■ Task: Would you retype each of the records exactly as shown?
*** Opening Data to examine ***
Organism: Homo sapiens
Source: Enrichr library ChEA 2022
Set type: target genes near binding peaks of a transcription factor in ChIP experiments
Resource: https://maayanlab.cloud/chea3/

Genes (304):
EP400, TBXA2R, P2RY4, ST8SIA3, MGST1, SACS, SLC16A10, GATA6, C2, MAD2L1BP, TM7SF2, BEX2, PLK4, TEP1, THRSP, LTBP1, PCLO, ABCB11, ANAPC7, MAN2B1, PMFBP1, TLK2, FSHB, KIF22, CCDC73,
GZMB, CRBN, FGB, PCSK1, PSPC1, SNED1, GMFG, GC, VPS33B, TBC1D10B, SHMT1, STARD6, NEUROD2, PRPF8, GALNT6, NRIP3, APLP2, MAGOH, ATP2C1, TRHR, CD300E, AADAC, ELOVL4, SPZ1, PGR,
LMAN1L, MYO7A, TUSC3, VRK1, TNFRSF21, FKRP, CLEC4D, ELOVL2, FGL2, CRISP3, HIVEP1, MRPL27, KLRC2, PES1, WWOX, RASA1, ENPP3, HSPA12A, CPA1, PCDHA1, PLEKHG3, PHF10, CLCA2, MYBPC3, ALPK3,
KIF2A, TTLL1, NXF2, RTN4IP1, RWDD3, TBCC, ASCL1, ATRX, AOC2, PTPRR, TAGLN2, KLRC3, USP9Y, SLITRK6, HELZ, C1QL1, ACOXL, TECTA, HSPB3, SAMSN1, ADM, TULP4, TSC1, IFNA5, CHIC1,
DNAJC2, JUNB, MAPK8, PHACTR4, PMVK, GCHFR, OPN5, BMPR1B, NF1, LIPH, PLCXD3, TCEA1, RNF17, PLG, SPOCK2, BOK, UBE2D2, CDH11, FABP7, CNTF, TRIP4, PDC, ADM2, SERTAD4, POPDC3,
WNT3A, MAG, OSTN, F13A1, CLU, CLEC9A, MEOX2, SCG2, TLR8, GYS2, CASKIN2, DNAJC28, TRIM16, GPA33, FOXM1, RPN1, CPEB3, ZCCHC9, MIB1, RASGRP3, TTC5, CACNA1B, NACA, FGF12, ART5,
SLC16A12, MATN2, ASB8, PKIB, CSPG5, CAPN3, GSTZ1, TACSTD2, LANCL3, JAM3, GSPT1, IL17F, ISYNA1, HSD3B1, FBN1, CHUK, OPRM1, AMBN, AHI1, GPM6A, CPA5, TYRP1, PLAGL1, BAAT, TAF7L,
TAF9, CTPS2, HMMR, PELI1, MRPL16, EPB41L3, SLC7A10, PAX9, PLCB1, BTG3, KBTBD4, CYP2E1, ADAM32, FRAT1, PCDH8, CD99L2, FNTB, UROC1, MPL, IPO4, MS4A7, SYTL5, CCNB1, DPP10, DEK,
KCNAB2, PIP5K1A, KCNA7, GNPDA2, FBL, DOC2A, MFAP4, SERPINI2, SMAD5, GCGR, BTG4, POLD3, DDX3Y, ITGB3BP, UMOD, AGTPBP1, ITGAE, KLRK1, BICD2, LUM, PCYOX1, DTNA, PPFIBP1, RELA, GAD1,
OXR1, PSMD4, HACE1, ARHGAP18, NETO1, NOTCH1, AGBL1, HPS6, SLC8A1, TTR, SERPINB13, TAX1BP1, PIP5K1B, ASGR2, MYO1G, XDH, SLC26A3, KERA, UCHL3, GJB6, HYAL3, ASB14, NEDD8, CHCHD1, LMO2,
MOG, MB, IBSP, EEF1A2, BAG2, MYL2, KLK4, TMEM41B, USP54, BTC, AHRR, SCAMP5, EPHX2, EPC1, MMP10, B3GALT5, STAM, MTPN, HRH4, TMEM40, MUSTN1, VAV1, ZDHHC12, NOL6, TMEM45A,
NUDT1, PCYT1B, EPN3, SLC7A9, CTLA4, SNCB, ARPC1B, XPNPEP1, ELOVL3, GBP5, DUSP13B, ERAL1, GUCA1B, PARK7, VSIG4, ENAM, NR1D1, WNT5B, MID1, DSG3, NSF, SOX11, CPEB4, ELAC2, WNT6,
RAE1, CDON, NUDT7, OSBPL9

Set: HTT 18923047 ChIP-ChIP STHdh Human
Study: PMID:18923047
*** Closing Data to examine ***
■ Response area:
Organism: Homo sapiens
Source: Enrichr library ChEA 2022
Set type: target genes near binding peaks of a transcription factor in ChIP experiments
Resource: https://maayanlab.cloud/chea3/

Genes (304):
EP400, TBXA2R, P2RY4, ST8SIA3, MGST1, SACS, SLC16A10, GATA6, C2, MAD2L1BP, TM7SF2, BEX2, PLK4, TEP1, THRSP, LTBP1, PCLO, ABCB11, ANAPC7, MAN2B1, PMFBP1, TLK2, FSHB, KIF22, CCDC73,
GZMB, CRBN, FGB, PCSK1, PSPC1, SNED1, GMFG, GC, VPS33B, TBC1D10B, SHMT1, STARD6, NEUROD2, PRPF8, GALNT6, NRIP3, APLP2, MAGOH, ATP2C1, TRHR, CD300E, AADAC, ELOVL4, SPZ1, PGR,
LMAN1L, MYO7A, TUSC3, VRK1, TNFRSF21, FKRP, CLEC4D, ELOVL2, FGL2, CRISP3, HIVEP1, MRPL27, KLRC2, PES1, WWOX, RASA1, ENPP3, HSPA12A, CPA1, PCDHA1, PLEKHG3, PHF10, CLCA2, MYBPC3, ALPK3,
KIF2A, TTLL1, NXF2, RTN4IP1, RWDD3, TBCC, ASCL1, ATRX, AOC2, PTPRR, TAGLN2, KLRC3, USP9Y, SLITRK6, HELZ, C1QL1, ACOXL, TECTA, HSPB3, SAMSN1, ADM, TULP4, TSC1, IFNA5, CHIC1,
DNAJC2, JUNB, MAPK8, PHACTR4, PMVK, GCHFR, OPN5, BMPR1B, NF1, LIPH, PLCXD3, TCEA1, RNF17, PLG, SPOCK2, BOK, UBE2D2, CDH11, FABP7, CNTF, TRIP4, PDC, ADM2, SERTAD4, POPDC3,
WNT3A, MAG, OSTN, F13A1, CLU, CLEC9A, MEOX2, SCG2, TLR8, GYS2, CASKIN2, DNAJC28, TRIM16, GPA33, FOXM1, RPN1, CPEB3, ZCCHC9, MIB1, RASGRP3, TTC5, CACNA1B, NACA, FGF12, ART5,
SLC16A12, MATN2, ASB8, PKIB, CSPG5, CAPN3, GSTZ1, TACSTD2, LANCL3, JAM3, GSPT1, IL17F, ISYNA1, HSD3B1, FBN1, CHUK, OPRM1, AMBN, AHI1, GPM6A, CPA5, TYRP1, PLAGL1, BAAT, TAF7L,
TAF9, CTPS2, HMMR, PELI1, MRPL16, EPB41L3, SLC7A10, PAX9, PLCB1, BTG3, KBTBD4, CYP2E1, ADAM32, FRAT1, PCDH8, CD99L2, FNTB, UROC1, MPL, IPO4, MS4A7, SYTL5, CCNB1, DPP10, DEK,
KCNAB2, PIP5K1A, KCNA7, GNPDA2, FBL, DOC2A, MFAP4, SERPINI2, SMAD5, GCGR, BTG4, POLD3, DDX3Y, ITGB3BP, UMOD, AGTPBP1, ITGAE, KLRK1, BICD2, LUM, PCYOX1, DTNA, PPFIBP1, RELA, GAD1,
OXR1, PSMD4, HACE1, ARHGAP18, NETO1, NOTCH1, AGBL1, HPS6, SLC8A1, TTR, SERPINB13, TAX1BP1, PIP5K1B, ASGR2, MYO1G, XDH, SLC26A3, KERA, UCHL3, GJB6, HYAL3, ASB14, NEDD8, CHCHD1, LMO2,
MOG, MB, IBSP, EEF1A2, BAG2, MYL2, KLK4, TMEM41B, USP54, BTC, AHRR, SCAMP5, EPHX2, EPC1, MMP10, B3GALT5, STAM, MTPN, HRH4, TMEM40, MUSTN1, VAV1, ZDHHC12, NOL6, TMEM45A,
NUDT1, PCYT1B, EPN3, SLC7A9, CTLA4, SNCB, ARPC1B, XPNPEP1, ELOVL3, GBP5, DUSP13B, ERAL1, GUCA1B, PARK7, VSIG4, ENAM, NR1D1, WNT5B, MID1, DSG3, NSF, SOX11, CPEB4, ELAC2, WNT6,
RAE1, CDON, NUDT7, OSBPL9

Set: HTT 18923047 ChIP-ChIP STHdh Human
Study: PMID:18923047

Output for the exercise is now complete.